Each line from the start of the data below through the one containing "Caption: Supplementary Dataset 1" must be reproduced exactly.

| Source data |
───

Column: srep34288-s1.xls-ZOT_Q_0_05-ENSEMBL_ID
Caption: Supplementary Dataset 1
Genes (841): CHORDC1, PARVA, SGMS2, RHOBTB1, TIAM1, ARHGEF17, TP73, MMP15, COXFA4L3, EIF2S2, TACC1, SLC36A1, PTPN6, UBASH3B, MAPK4, RGS4, GJC1, ALYREF, CREM, PTGDS, PLIN2, APCDD1, VGLL3, CYBRD1, SSUH2, ZNF439, NUP35, HOXC8, CTXND1, EMP1, LHX2, ACTA1, TNNT2, CLUH, MCM4, PSG6, CORO2A, ACSL3, BEAN1, MCMBP, NDUFA3, ZNF263, STOX1, FBN1, LCNL1, OSGEPL1, GAREM1, KLK6, TRAK1, SMARCA2, MFAP5, RND3, RCSD1, UNG, SELENOI, PLEKHG3, ELF1, IFIT1, NAA25, MDFI, TRA2B, RHOD, ZNF121, AMD1, PMP22, SALL4, NCOA2, DNAH6, AKR1D1, DEGS1, PGS1, GCLC, TBCA, PLK2, AEN, HOXC6, JUNB, PAQR7, SLC30A1, SACS, SLC35C1, AMOTL1, MCAM, GCNT3, EPHA4, INHBB, VAV3, HEXB, CERCAM, GIPC1, NOP58, LOC122539214, VCL, LRCH1, TACSTD2, EHD1, NOP2, ETAA1, CDH10, GALNT5, PTBP3, PIP5K1B, BTBD19, IL10RA, CBX7, DNAI1, ACVR2A, TMEM40, PIP5KL1, NKD1, SERPINE1, ADAMTS6, IFIT5, SLC2A12, OXTR, PLEKHO2, NIP7, PTS, GPAT3, HSH2D, TAB3, NKD2, SLC26A2, EXO1, MIOS, SLCO1A2, NANOS1, RNASEH2B, SMTNL2, SNCAIP, CARD10, CHML, ADAM8, URB2, DDX31, P3H2, TTC9, CDC42EP3, DHRS9, IGDCC3, FRAT2, MEIS1, RNF114, C3orf70, PSAPL1, APOL2, E2F3, GPR155, NKX3-2, RAB9A, FRK, POGLUT3, CSRP1, PCDHGB4, PSG4, EGR1, IL1R1, TNFAIP3, SUOX, ENPEP, ZNF608, GAN, TWNK, CNTRL, NDFIP2, ISG15, C1orf162, PDE2A, IFT70A, GRHL2, QSOX2, NR4A3, RHBDL3, CHLSN, HSD17B1, SPTB, LMOD1, ARRDC2, CGAS, SAMD4A, TAF4B, LIMK2, USP36, NTNG2, ADAMTS18, KCNIP2, B4GALT5, PLEKHA6, HEG1, SH2D3A, MTUS2, UTP25, SLC25A42, GALNT6, LIF, FRMD4B, ADGRF4, CLIC4, INHA, DEPTOR, TSHZ1, FMNL1, FJX1, RGL1, PLK3, LRRC45, MPZL1, STARD5, GJB4, PAQR6, KIAA0040, PTPN14, PLXDC2, APOL6, CDR2L, EPO, KLHDC1, CACNA1G, CLIC5, DAGLA, ADGRF1, TIMP2, PLA2G4F, POLR3E, SOCS3, SNX18, NFKBID, ETS1, JPH2, MBNL3, CXCL8, TRIM6, FRMD8, RXRA, MACC1, BMPER, PALLD, L3HYPDH, RAD23B, RHPN2, RNF19A, CSF2RB, ETNK1, TGFBR3, IL6, CHEK1, CDH5, FSCN1, PTPN3, GDPD5, AHDC1, PTK2B, FGFR2, NPEPPS, CTNNAL1, GVQW3, NOC3L, MIMS2, RAPGEF2, SEMA6D, ADGRL2, MYL9, IL4R, ZNF367, NR2C2AP, GLS, ST3GAL2, TMEM150C, ITGB8, MICALL1, BCLAF1, RNF217, APOL3, C3orf18, SRFBP1, COL12A1, USP43, ART4, MCM10, MYO1B, OPRK1, ABL1, HRH1, FOSB, EGR3, ZNF302, KRT20, PSG2, HSD3B1, GNL2, ST6GAL1, ANKRD1, ZNF572, RIMS3, CCNYL1, S100P, TMTC3, NTN1, SUCO, PBX4, LRRC8D, UTP15, PKP2, NOS2, ST3GAL6, NOL6, ZNF594, TTC23L, DSE, MAMDC2, SACK1G, MEIS2, PLEKHG4B, ANKRD39, SSBP1, CLN8, C6orf132, GRWD1, IRS1, STXBP6, CDK17, TNFRSF10B, SEMA7A, CLDN4, SPAG9, ZBED8, RELB, L1CAM, ZNF432, REEP3, PRRG4, PEA15, GAB2, SPTLC3, A4GALT, PAX7, RBMS2, BACH2, SEMA4C, MYC, CPEB4, C5, NLN, CREG2, TJP1, GPR37, CYTH3, STARD4, HOXB13, PTPRE, ZNF599, VSIR, ITM2A, DCTD, MTHFR, BID, FAM111B, ZNF226, CLTB, DNTTIP2, ZNF763, KCNK5, KRT8, MYEOV, MAPRE2, LYAR, NPPB, DERL3, AGL, CDC25A, SPINK5, MMP7, ZC3H6, TNFRSF21, CRB2, WDR43, ABCE1, PNO1, RNF152, TPM4, GNA12, CCDC180, LHX6, PAK1IP1, RFC3, RASAL2, LIPG, ENC1, RDH13, TNFRSF19, PANX1, EFHD2, MAGI1, THBS1, CCDC69, CNPY4, TNFRSF12A, ZBTB21, RASA2, FZD10, TRPM7, CALM2, FOXI1, SACK1D, MAB21L3, DACT1, CSRNP3, C12orf75, OVOL1, ANKRD37, CCND2, CCND1, ITGB6, GAB1, GPRC5A, APBB1IP, TRMT61A, ATP5ME, STC1, IRX4, BOK, GNL3, LIMA1, SALL2, SLC19A3, NCOA7, LRRC9, CFAP300, GPR146, GPR156, TTC7A, DUSP2, IP6K3, LRRN1, TMSB4X, ZNF233, BCL2L1, GLCE, HR, STON1, FBLIM1, IFT70B, LUZP1, NIBAN2, GRB10, NNMT, B3GALNT1, BMP6, CTSV, TIMM17A, POLR1G, CD59, GRK3, NFAT5, SFN, KRT7, SLC22A11, SLC52A1, CATSPERG, SCD5, USH1G, TP63, NUAK2, ST14, DDX21, CCDC85C, TNFAIP1, GJA3, TFPI2, CD109, LGALS14, IGSF11, OCLN, SRSF7, SLC12A3, KRT18, KLF10, MELK, PLEKHA2, ZNF175, SH3BP5, ORC6, ANXA3, POLR1B, TM4SF1, CDCP1, ANOS1, SVIL, FEN1, RALGPS1, RNF222, FCRL2, ARSI, ABCG2, CSRNP1, UBE2J1, ARAP2, ZNF318, UGCG, ACACB, DTX3L, SEH1L, RUBCNL, FAM78A, AXIN1, TSPAN10, PLEKHA4, JMJD1C, CEACAM1, NECTIN3, STC2, PDCD5, DAPP1, HYCC1, ISG20, KCNH8, ANKRD33B, ATAD2, ZMYND19, POLR3D, MYL5, TESMIN, TFRC, C4BPB, LAMC2, KNDC1, ATP8B4, FOXK2, AKAP5, HTR2C, MAP3K14, DUSP6, MAMDC4, COL1A2, MCM7, ZNF615, ANXA1, GPR87, SIPA1L1, IL2RB, TRMT1L, GUCY1A1, CEP131, CLU, ZNF562, KAT2B, SELENOW, CDHR3, F2RL1, TASOR2, ITGA2, FSIP2, PSG5, GAL, SPATS2L, KAZALD1, SLA, RASEF, BTBD10, PDCD11, GJB3, TTC34, GRHL3, GBP1, TP53TG3D, PMEPA1, SCRN2, DSG3, FGD5, PROCA1, MAFF, IFIH1, CRACDL, RASSF3, PRRG1, SUSD4, RGS16, SMAD3, SLC25A32, TEAD1, SOCS6, AGPAT5, SLC17A5, CAPN2, HECA, JCAD, NMNAT2, OASL, TRIM31, PCDH18, KAT14, CRY1, DUSP5, AHCTF1, RHOBTB2, ZNFX1, CXCL16, TRABD2A, GBGT1, DOCK4, DIAPH1, IDS, METRNL, NOP16, GLDN, CAVIN1, PAWR, CDC42EP1, FMNL2, PBDC1, WDR3, EPSTI1, SNX24, NLRP2, WWC2, TUBB2A, BIRC3, DNAJC25, PCNA, NLRP11, TRIM29, RIGI, TAP1, SRSF2, SMIM13, RAB11FIP1, IL36RN, ARHGAP21, TLR3, NOCT, SLBP, DIRAS1, RBBP8NL, PLAT, AMOT, FLNB, WWC1, PHACTR1, PRODH, PCDHGA9, SYNPO, NOP56, PARP9, IRAK4, ANO6, PDLIM3, SCN8A, RASGEF1B, MAB21L4, RDH10, MAK16, RBM12, PRPF4, ARMH4, CATIP, EPN3, SYTL2, MYO1E, LAYN, SORBS1, TAP2, CDC14A, CMTM3, HTR4, PPP1R3C, OGFR, DIRAS2, LMX1B, ITPKC, PXDN, LIFR, PLAU, PLAUR, APH1B, GRAMD2A, VGLL1, RAB31, AFAP1L2, KCNK1, ARRDC4, LHFPL6, ATG101, SENP5, LATS2, MYBBP1A, EFNB2, BASP1, RTKN, TUBB6, CLDN3, FOSL1, ZFP42, BARD1, CD55, NFATC2, IRF1, ATP8A2, HDAC9, EGR2, JAK1, TMEM250, GALT, SULF2, GABRB3, RGS9, SLC2A8, SIX4, SS18L1, KIF19, APOL4, STEAP4, IGFBP3, CASP7, STK10, OXSR1, PDLIM2, MAPKAPK2, KCTD3, ERVMER34-1, ITPRID2, URB1, MARCHF9, WNT9A, CSNK1E, CDKN2AIP, POLR1C, CBFB, MVB12B, ITGA6, PDGFB, SLC20A2, XYLT2, MYCN, CA5B, ZNF613, ACTN1, RAB3IP, NAB2, XYLT1, EPS8L1, SLC25A25, CFAP57, TMEM64, RSRC2, AUNIP, RRP12, ZNF512B, CALD1, FGFBP1, EPHA2, LPP, ALG2, EFS, MERTK, POU6F2, HOXC13, HSPB8, TNNT3, ITPRIPL2, PHLDB2, AKR1B10, SIK3, DDX5, PIM1, TP53INP1, NAB1, CLIP2, APBB2, POU6F1, INPP4B, NIFK, TGM2, CNN3, GRID2IP, PSTPIP2, SLC8A1, SCARA3, NR4A1, SEMA3F, GNB4, SERPINB8, OLFML1, EPHA1, SLC16A13, CEP85L, TUFT1, TVP23A, LDLR, MUC15, MCM2, DENND1C, ADGRL3, CDC6, NRCAM, HIVEP1, NOTUM, LAMP3, ABHD4, E2F1, SLC34A2, KIFC3, ARHGDIB, LBH, DENND5A, EVC2, WTIP, TMEM200A, TAGLN, NT5DC3, EMP2, SLC16A10, SBSPON, TXNRD1, AKAP12, E2F2, SMAGP, TRIO, CYP1A1, TENM4, COPS3, SKP2, GTPBP4, CFAP65, SPOPL, TSR1, KLHL29, ULK1, ENTPD4, SEMA3D, AVPI1, CCNE2, ENDOD1, CCDC8, SLC2A10, KLF4, SVEP1, FERMT2, KRCC1, GUCY1A2, CEP250, PPRC1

───

| Expected answer |
Column: srep34288-s1.xls-ZOT_Q_0_05-ENSEMBL_ID
Caption: Supplementary Dataset 1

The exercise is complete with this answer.